“All things are possible if you believe.” Mark 9:23
Happy Tuesday! It’s time to try something new.
Ever feel like you are so far behind that you will never catch up? This is me at work most of the time. I’m feeling that way at work this week because I was out some last week when I was sick. Now I’m back fighting a flare. Rheumatoid Arthritis is a balancing act for me. I am almost crippled and unable to walk, but if I take my biologics I will be better. On the other hand, when I take my biologics, my white blood cell count is lowered to the point that I catch any cold, virus, etc. that comes anywhere near me. Ugh. I thought I was cured in the fall, and maybe I was. However, it is important to have constant belief and faith or the illness will come back, which is what happened to me.
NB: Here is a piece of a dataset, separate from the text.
Caption: FXR signaling pathway in dyslipidemia. FXR regulates lipid metabolism by inhibiting CYP7A1 expression. Arrows represent stimulatory modifications. T-shaped arrows represent inhibitory modifications. The picture was generated using Adobe Illustrator CC version 23.0 (Adobe Systems, Inc.). BA, bile acids; FXR, farnesoid X receptor; SHP, small heterodimer partner; LRH-1, liver receptor homolog-1; JNK, c-Jun N-terminal kinase; FGFR4, fibroblast growth factor receptor 4; FGF15, fibroblast growth factor 15; CYP7A1, cholesterol 7 alpha-hydroxylase; FXRE, farnesoid X response element.
Paper: Research progress of signaling pathways of the natural substances intervene dyslipidemia (Review). Ningning Cao, et al. Exp Ther Med. 2022 Aug;24(2):494. PMC9257764, F3
Pathway figure: Research progress of signaling pathways of the natural substances intervene dyslipidemia (Review)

I try not to talk about it and most of the time I am successful at hiding the illness. I find it super embarrassing when I can’t walk up four steps into the office and need a cane, or when I bump one of the knuckles on my hands and cry out in pain. I don’t want anyone to know that I can’t run in a 5K. I joined the gym this month only to be able to walk on the treadmill a total of three times. After attempting this I found that I was unable to walk around my work area. This morning I walked for 15 minutes and found it difficult to get around most of the day.
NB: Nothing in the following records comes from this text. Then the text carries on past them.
Target: CNIH3
Organism: Homo sapiens
Identifier: Q8TBE1
Protein name: Protein cornichon homolog 3

Regulation collected from pathway and interaction resources:
- AR (Androgen receptor) regulates transcription of CNIH3 [HTRIdb; PMID 20610535]

Intercellular roles and location: intracellular, transmembrane
Reaction: two adjacent pyrimidine nucleosides in DNA (MNXM11419) = a (6-4) photoproduct (in DNA) (MNXM9431)
Not balanced or not checked.

The same reaction in each source database:
- ModelSEED: (6-4) photoproduct (in DNA) = DNA-Adjacent-Pyrimidines

Names: (6-4)DNA photolyase; (6-4) PHR; (6-4) photoproduct pyrimidine-lyase; At64PHR; DNA photolyase; H64PRH; NF-10; OtCPF1; PL-(6-4); RXN-10771.c; phr (6-4)
EC numbers: 4.1.99.13 ((6-4)DNA photolyase)
Source identifiers: ModelSEED rxn21110
MetaNetX MNXR175825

Well, enough of the negative. I have so much to be thankful for that I don’t concentrate on the negative. I laugh throughout my day and try to go unnoticed. I so want to be like everyone else. I don’t for a minute think that it was God’s plan for me to be sick with this illness, and I try not to dwell on it. However, I thought that if I shared my situation, it would help others experiencing chronic pain.
The thing about it is, everybody has something they need to overcome. Everybody. This is just want I am battling, but I know that when I put my trust in God, he will help me through the day. If God is all I have, I have all I need.
So, today join me and stop hiding your head in your hands, and put your trust in God. God bless you.